WORK ITEM: Only one stretch of the data below should be repeated: the lines from the line containing "[De novo pyrimidine" through the line containing "2. 5,6-Dihydrouracil <=>", inclusive, exactly as they are.

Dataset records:
━━━━━━━━━━━━━━━━
A KEGG organism pathway
Organism: Methylovorus glucosotrophus (Prokaryotes > Bacteria > Betaproteobacteria > Methylovorus)

## Reaction sequence 1
1. 5-Phospho-alpha-D-ribose 1-diphosphate <=> 1-(5-Phospho-D-ribosyl)-ATP. 1-(5-Phospho-D-ribosyl)-ATP + Diphosphate <=> ATP + 5-Phospho-alpha-D-ribose 1-diphosphate (R01071, EC 2.4.2.17). Catalysed by ATP phosphoribosyltransferase: Msip34_0265; ATP phosphoribosyltransferase regulatory subunit: Msip34_1687.
2. 1-(5-Phospho-D-ribosyl)-ATP => Phosphoribosyl-AMP. 1-(5-Phospho-D-ribosyl)-ATP + H2O <=> Phosphoribosyl-AMP + Diphosphate (R04035, EC 3.6.1.31). Catalysed by phosphoribosyl-ATP pyrophosphohydrolase: Msip34_0274.
3. Phosphoribosyl-AMP => 5-(5-Phospho-D-ribosylaminoformimino)-1-(5-phosphoribosyl)-imidazole-4-carboxamide. Phosphoribosyl-AMP + H2O <=> 5-(5-Phospho-D-ribosylaminoformimino)-1-(5-phosphoribosyl)-imidazole-4-carboxamide (R04037, EC 3.5.4.19). Catalysed by phosphoribosyl-AMP cyclohydrolase: Msip34_0273.
4. 5-(5-Phospho-D-ribosylaminoformimino)-1-(5-phosphoribosyl)-imidazole-4-carboxamide <=> N-(5'-Phospho-D-1'-ribulosylformimino)-5-amino-1-(5''-phospho-D-ribosyl)-4-imidazolecarboxamide (R04640, EC 5.3.1.16). Catalysed by phosphoribosylformimino-5-aminoimidazole carboxamide ribotide isomerase: Msip34_0271, Msip34_1494.
5. N-(5'-Phospho-D-1'-ribulosylformimino)-5-amino-1-(5''-phospho-D-ribosyl)-4-imidazolecarboxamide => D-erythro-1-(Imidazol-4-yl)glycerol 3-phosphate. N-(5'-Phospho-D-1'-ribulosylformimino)-5-amino-1-(5''-phospho-D-ribosyl)-4-imidazolecarboxamide + L-Glutamine <=> D-erythro-1-(Imidazol-4-yl)glycerol 3-phosphate + 1-(5'-Phosphoribosyl)-5-amino-4-imidazolecarboxamide + L-Glutamate (R04558, EC 4.3.2.10). Catalysed by imidazole glycerol-phosphate synthase subunit HisF: Msip34_0272; imidazole glycerol-phosphate synthase subunit HisH: Msip34_0270.
6. D-erythro-1-(Imidazol-4-yl)glycerol 3-phosphate => 3-(Imidazol-4-yl)-2-oxopropyl phosphate. D-erythro-1-(Imidazol-4-yl)glycerol 3-phosphate <=> 3-(Imidazol-4-yl)-2-oxopropyl phosphate + H2O (R03457, EC 4.2.1.19). Catalysed by imidazoleglycerol-phosphate dehydratase: Msip34_0269.
7. 3-(Imidazol-4-yl)-2-oxopropyl phosphate <=> L-Histidinol phosphate. L-Histidinol phosphate + 2-Oxoglutarate <=> 3-(Imidazol-4-yl)-2-oxopropyl phosphate + L-Glutamate (R03243, EC 2.6.1.9). Catalysed by histidinol-phosphate aminotransferase: Msip34_1531, Msip34_0267.
8. L-Histidinol phosphate => L-Histidinol. Reaction R03013. No gene of this genome is placed on this step.
9. L-Histidinol => L-Histidinal. L-Histidinol + NAD+ <=> L-Histidinal + NADH + H+ (R03012, EC 1.1.1.23). Catalysed by histidinol dehydrogenase: Msip34_0266.
10. L-Histidinal => L-Histidine. L-Histidinal + H2O + NAD+ <=> L-Histidine + NADH + H+ (R01163, EC 1.1.1.23). Catalysed by histidinol dehydrogenase: Msip34_0266.

The pathway described above: Histidine metabolism - Methylovorus glucosotrophus
KEGG pathway mei00340
Class: Metabolism > Amino acid metabolism

## Modules complete in this genome
* Histidine biosynthesis, PRPP => histidine (M00026)
[Deoxyribonucleotide biosynthesis, ADP/GDP/CDP/UDP => dATP/dGTP/dCTP/dUTP (module M00053, complete in this genome)]
1. ADP => dADP. dADP + Thioredoxin disulfide + H2O <=> Thioredoxin + ADP (R02017, EC 1.17.4.1). Catalysed by ribonucleoside-diphosphate reductase alpha chain: IM697_34100, IM697_37470; ribonucleoside-diphosphate reductase beta chain: IM697_37475.
2. dADP => dATP. ATP + dADP <=> ADP + dATP (R01137, EC 2.7.4.6). Catalysed by nucleoside-diphosphate kinase: ndk.
3. New starting compound: GDP => dGDP. dGDP + Thioredoxin disulfide + H2O <=> GDP + Thioredoxin (R02019, EC 1.17.4.1). Catalysed by ribonucleoside-diphosphate reductase alpha chain: IM697_34100, IM697_37470; ribonucleoside-diphosphate reductase beta chain: IM697_37475.
4. dGDP => dGTP. ATP + dGDP <=> ADP + dGTP (R01857, EC 2.7.4.6). Catalysed by nucleoside-diphosphate kinase: ndk.
5. New starting compound: CDP => dCDP. dCDP + Thioredoxin disulfide + H2O <=> Thioredoxin + CDP (R02024, EC 1.17.4.1). Catalysed by ribonucleoside-diphosphate reductase alpha chain: IM697_34100, IM697_37470; ribonucleoside-diphosphate reductase beta chain: IM697_37475.
6. dCDP <=> dCTP. ATP + dCDP <=> ADP + dCTP (R02326, EC 2.7.4.6). Catalysed by nucleoside-diphosphate kinase: ndk.
7. New starting compound: UDP => dUDP. Reaction R02018 (IM697_34100, IM697_37470, IM697_37475), as in step 1 of module M00938.
8. dUDP <=> dUTP. Reaction R02331 (ndk), as in step 2 of module M00938.

[De novo pyrimidine biosynthesis, glutamine (+ PRPP) => UMP (module M00051, partly present)]
1. L-Glutamine => Carbamoyl phosphate. 2 ATP + L-Glutamine + HCO3- + H2O <=> 2 ADP + Orthophosphate + L-Glutamate + Carbamoyl phosphate (R00575, EC 6.3.5.5). Catalysed by carbamoyl-phosphate synthase large subunit: carB (IM697_15255); carbamoyl-phosphate synthase small subunit: carA (IM697_15250).
2. Carbamoyl phosphate => N-Carbamoyl-L-aspartate. Carbamoyl phosphate + L-Aspartate <=> Orthophosphate + N-Carbamoyl-L-aspartate (R01397, EC 2.1.3.2). Catalysed by aspartate carbamoyltransferase catalytic subunit: IM697_15235.
3. N-Carbamoyl-L-aspartate <=> (S)-Dihydroorotate. (S)-Dihydroorotate + H2O <=> N-Carbamoyl-L-aspartate (R01993, EC 3.5.2.3). Catalysed by dihydroorotase: IM697_15240.
4. (S)-Dihydroorotate <=> Orotate. (S)-Dihydroorotate + Quinone <=> Orotate + Hydroquinone (R01868, EC 1.3.5.2). Catalysed by dihydroorotate dehydrogenase: IM697_15260.
5. Orotate + 5-Phospho-alpha-D-ribose 1-diphosphate <=> Orotidine 5'-phosphate. Orotidine 5'-phosphate + Diphosphate <=> Orotate + 5-Phospho-alpha-D-ribose 1-diphosphate (R01870, EC 2.4.2.10). Catalysed by orotate phosphoribosyltransferase: IM697_43670.
6. Orotidine 5'-phosphate => UMP. Orotidine 5'-phosphate <=> UMP + CO2 (R00965, EC 4.1.1.23). Catalysed by orotidine-5'-phosphate decarboxylase: pyrF (IM697_15265).

[Pyrimidine degradation, uracil => beta-alanine, thymine => 3-aminoisobutanoate (module M00046, partly present)]
1. Uracil <=> 5,6-Dihydrouracil. Reaction R00978 or R00977. No gene of this genome is placed on this step.
2. 5,6-Dihydrouracil <=> 3-Ureidopropionate. 5,6-Dihydrouracil + H2O <=> 3-Ureidopropionate (R02269, EC 3.5.2.2). Catalysed by dihydropyrimidinase: hydA (IM697_31135).
3. 3-Ureidopropionate => beta-Alanine. 3-Ureidopropionate + H2O <=> beta-Alanine + CO2 + Ammonia (R00905, EC 3.5.1.6). Catalysed by beta-ureidopropionase: IM697_31140, IM697_31155; beta-ureidopropionase / N-carbamoyl-L-amino-acid hydrolase: IM697_05645.
4. New starting compound: Thymine <=> (R)-5,6-Dihydrothymine. Reaction R01415 or R11026. No gene of this genome is placed on this step.
5. (R)-5,6-Dihydrothymine <=> (R)-3-Ureidoisobutyrate. (R)-5,6-Dihydrothymine + H2O <=> (R)-3-Ureidoisobutyrate (R03055, EC 3.5.2.2). Catalysed by dihydropyrimidinase: hydA.
6. (R)-3-Ureidoisobutyrate => (R)-3-Amino-2-methylpropanoate. (R)-3-Ureidoisobutyrate + H2O <=> (R)-3-Amino-2-methylpropanoate + CO2 + Ammonia (R04666, EC 3.5.1.6). Catalysed by beta-ureidopropionase: IM697_31140, IM697_31155; beta-ureidopropionase / N-carbamoyl-L-amino-acid hydrolase: IM697_05645.

[Further reactions]
- Uracil => (Z)-3-Ureidoacrylate peracid. Uracil + Reduced FMN + Oxygen <=> (Z)-3-Ureidoacrylate peracid + FMN (R09936, EC 1.14.99.46). Catalysed by pyrimidine oxygenase: rutA (IM697_01760).
- Uracil => UMP. UMP + Diphosphate <=> Uracil + 5-Phospho-alpha-D-ribose 1-diphosphate (R00966, EC 2.4.2.9). Catalysed by uracil phosphoribosyltransferase: upp (IM697_01915); pyrimidine operon attenuation protein / uracil phosphoribosyltransferase: pyrR (IM697_15230).
- UMP => Uridine. UMP + H2O <=> Uridine + Orthophosphate (R00963, EC 3.1.3.5). Catalysed by 5'-nucleotidase: IM697_02860; 5'-nucleotidase: IM697_06865.
- Uridine => UMP. ATP + Uridine <=> ADP + UMP (R00964, EC 2.7.1.48). Catalysed by uridine kinase: IM697_39265.
- Uracil <=> Pseudouridine 5'-phosphate. Uracil + D-Ribose 5-phosphate <=> Pseudouridine 5'-phosphate + H2O (R01055, EC 4.2.1.70). Catalysed by pseudouridylate synthase: IM697_12220.
- Uridine => UMP. UTP + Uridine <=> UDP + UMP (R00967). Catalysed by uridine kinase: IM697_39265.
- Uridine => UMP. GTP + Uridine <=> GDP + UMP (R00968, EC 2.7.1.48). Catalysed by uridine kinase: IM697_39265.
- Uridine => UMP. ITP + Uridine <=> IDP + UMP (R00970). Catalysed by uridine kinase: IM697_39265.
- Uridine => UMP. dGTP + Uridine <=> dGDP + UMP (R01880). Catalysed by uridine kinase: IM697_39265.
- Uridine => UMP. dTTP + Uridine <=> dTDP + UMP (R02097). Catalysed by uridine kinase: IM697_39265.
- Uridine => UMP. dCTP + Uridine <=> dCDP + UMP (R02327). Catalysed by uridine kinase: IM697_39265.
- Uridine => UMP. dUTP + Uridine <=> dUDP + UMP (R02332). Catalysed by uridine kinase: IM697_39265.
- dUMP => dUDP. ATP + dUMP <=> ADP + dUDP (R02098, EC 2.7.4.9). Catalysed by dTMP kinase: IM697_42710.
- dUMP => Deoxyuridine. dUMP + H2O <=> Deoxyuridine + Orthophosphate (R02102, EC 3.1.3.5). Catalysed by 5'-nucleotidase: IM697_02860; 5'-nucleotidase: IM697_06865.
- Deoxyuridine => dUMP. ATP + Deoxyuridine <=> ADP + dUMP (R02099, EC 2.7.1.21). Catalysed by thymidine kinase: IM697_33895.
- Deoxyuridine <=> Uracil. Deoxyuridine + Orthophosphate <=> Uracil + 2-Deoxy-D-ribose 1-phosphate (R02484, EC 2.4.2.4). Catalysed by thymidine phosphorylase: IM697_39355.
- dTMP => Thymidine. dTMP + H2O <=> Thymidine + Orthophosphate (R01569, EC 3.1.3.5). Catalysed by 5'-nucleotidase: IM697_02860; 5'-nucleotidase: IM697_06865.
- Thymidine => dTMP. ATP + Thymidine <=> ADP + dTMP (R01567, EC 2.7.1.21). Catalysed by thymidine kinase: IM697_33895.
- Thymidine <=> Thymine + 2-Deoxy-D-ribose 1-phosphate. Thymidine + Orthophosphate <=> Thymine + 2-Deoxy-D-ribose 1-phosphate (R01570, EC 2.4.2.4). Catalysed by thymidine phosphorylase: IM697_39355.
- dTTP => dTMP. dTTP + H2O <=> dTMP + Diphosphate (R11323, EC 3.6.1.-). Catalysed by nucleoside triphosphate pyrophosphatase: maf (IM697_39180).
- UTP => UMP. UTP + H2O <=> UMP + Diphosphate (R00662, EC 3.6.1.-). Catalysed by nucleoside triphosphate pyrophosphatase: maf.
- CTP => CMP. CTP + H2O <=> CMP + Diphosphate (R00515, EC 3.6.1.-). Catalysed by nucleoside triphosphate pyrophosphatase: maf.
- Cytosine => Uracil. Cytosine + H2O <=> Uracil + Ammonia (R00974, EC 3.5.4.1). Catalysed by cytosine/creatinine deaminase: IM697_40920; cytosine/creatinine deaminase: IM697_41465.
- Cytidine => CMP. ATP + Cytidine <=> ADP + CMP (R00513, EC 2.7.1.48). Catalysed by uridine kinase: IM697_39265.
- CMP => Cytidine. CMP + H2O <=> Cytidine + Orthophosphate (R00511, EC 3.1.3.5). Catalysed by 5'-nucleotidase: IM697_02860; 5'-nucleotidase: IM697_06865.
- Cytidine => CMP. UTP + Cytidine <=> UDP + CMP (R00516). Catalysed by uridine kinase: IM697_39265.
- CMP <=> CDP. ATP + CMP <=> ADP + CDP (R00512, EC 2.7.4.25). Catalysed by CMP/dCMP kinase: IM697_13585.
- dCMP => Deoxycytidine. dCMP + H2O <=> Deoxycytidine + Orthophosphate (R01664, EC 3.1.3.5). Catalysed by 5'-nucleotidase: IM697_02860; 5'-nucleotidase: IM697_06865.
- dCMP <=> dCDP. ATP + dCMP <=> ADP + dCDP (R01665, EC 2.7.4.25). Catalysed by CMP/dCMP kinase: IM697_13585.
- 2'-Deoxy-5-hydroxymethylcytidine-5'-diphosphate => 2'-Deoxy-5-hydroxymethylcytidine-5'-triphosphate. 2'-Deoxy-5-hydroxymethylcytidine-5'-diphosphate + ATP <=> 2'-Deoxy-5-hydroxymethylcytidine-5'-triphosphate + ADP (R00139, EC 2.7.4.6). Catalysed by nucleoside-diphosphate kinase: ndk.
- Deoxycytidine => Deoxyuridine. Deoxycytidine + H2O <=> Deoxyuridine + Ammonia (R02485, EC 3.5.4.5). Catalysed by cytidine deaminase: IM697_39360.
- dCTP => dUTP. dCTP + H2O <=> dUTP + Ammonia (R02325, EC 3.5.4.13). Catalysed by dCTP deaminase: IM697_43875.
- Cytidine => CMP. GTP + Cytidine <=> GDP + CMP (R00517, EC 2.7.1.48). Catalysed by uridine kinase: IM697_39265.
- Cytidine => CMP. dATP + Cytidine <=> dADP + CMP (R01548). Catalysed by uridine kinase: IM697_39265.
- Cytidine => Uridine. Cytidine + H2O <=> Uridine + Ammonia (R01878, EC 3.5.4.5). Catalysed by cytidine deaminase: IM697_39360.
- Cytidine => CMP. dGTP + Cytidine <=> dGDP + CMP (R02091). Catalysed by uridine kinase: IM697_39265.
- Cytidine => CMP. dCTP + Cytidine <=> dCDP + CMP (R02371). Catalysed by uridine kinase: IM697_39265.
- Cytidine => CMP. dUTP + Cytidine <=> dUDP + CMP (R02372). Catalysed by uridine kinase: IM697_39265.
- 5-Methylcytosine => Thymine. 5-Methylcytosine + H2O <=> Thymine + Ammonia (R01411, EC 3.5.4.1). Catalysed by cytosine/creatinine deaminase: IM697_40920; cytosine/creatinine deaminase: IM697_41465.
- 2',3'-Cyclic UMP => 3'-UMP. 2',3'-Cyclic UMP + H2O <=> 3'-UMP (R03538, EC 3.1.4.16). Catalysed by 2',3'-cyclic-nucleotide 2'-phosphodiesterase / 3'-nucleotidase: IM697_11915.
- 3'-UMP => Uridine. 3'-UMP + H2O <=> Uridine + Orthophosphate (R01877, EC 3.1.3.6). Catalysed by 2',3'-cyclic-nucleotide 2'-phosphodiesterase / 3'-nucleotidase: IM697_11915.
- 2',3'-Cyclic CMP => 3'-CMP. 2',3'-Cyclic CMP + H2O <=> 3'-CMP (R03929, EC 3.1.4.16). Catalysed by 2',3'-cyclic-nucleotide 2'-phosphodiesterase / 3'-nucleotidase: IM697_11915.
- 3'-CMP => Cytidine. 3'-CMP + H2O <=> Cytidine + Orthophosphate (R02370, EC 3.1.3.6). Catalysed by 2',3'-cyclic-nucleotide 2'-phosphodiesterase / 3'-nucleotidase: IM697_11915.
━━━━━━━━━━━━━━━━
RESULT OF THE TASK:
[De novo pyrimidine biosynthesis, glutamine (+ PRPP) => UMP (module M00051, partly present)]
1. L-Glutamine => Carbamoyl phosphate. 2 ATP + L-Glutamine + HCO3- + H2O <=> 2 ADP + Orthophosphate + L-Glutamate + Carbamoyl phosphate (R00575, EC 6.3.5.5). Catalysed by carbamoyl-phosphate synthase large subunit: carB (IM697_15255); carbamoyl-phosphate synthase small subunit: carA (IM697_15250).
2. Carbamoyl phosphate => N-Carbamoyl-L-aspartate. Carbamoyl phosphate + L-Aspartate <=> Orthophosphate + N-Carbamoyl-L-aspartate (R01397, EC 2.1.3.2). Catalysed by aspartate carbamoyltransferase catalytic subunit: IM697_15235.
3. N-Carbamoyl-L-aspartate <=> (S)-Dihydroorotate. (S)-Dihydroorotate + H2O <=> N-Carbamoyl-L-aspartate (R01993, EC 3.5.2.3). Catalysed by dihydroorotase: IM697_15240.
4. (S)-Dihydroorotate <=> Orotate. (S)-Dihydroorotate + Quinone <=> Orotate + Hydroquinone (R01868, EC 1.3.5.2). Catalysed by dihydroorotate dehydrogenase: IM697_15260.
5. Orotate + 5-Phospho-alpha-D-ribose 1-diphosphate <=> Orotidine 5'-phosphate. Orotidine 5'-phosphate + Diphosphate <=> Orotate + 5-Phospho-alpha-D-ribose 1-diphosphate (R01870, EC 2.4.2.10). Catalysed by orotate phosphoribosyltransferase: IM697_43670.
6. Orotidine 5'-phosphate => UMP. Orotidine 5'-phosphate <=> UMP + CO2 (R00965, EC 4.1.1.23). Catalysed by orotidine-5'-phosphate decarboxylase: pyrF (IM697_15265).

[Pyrimidine degradation, uracil => beta-alanine, thymine => 3-aminoisobutanoate (module M00046, partly present)]
1. Uracil <=> 5,6-Dihydrouracil. Reaction R00978 or R00977. No gene of this genome is placed on this step.
2. 5,6-Dihydrouracil <=> 3-Ureidopropionate. 5,6-Dihydrouracil + H2O <=> 3-Ureidopropionate (R02269, EC 3.5.2.2). Catalysed by dihydropyrimidinase: hydA (IM697_31135).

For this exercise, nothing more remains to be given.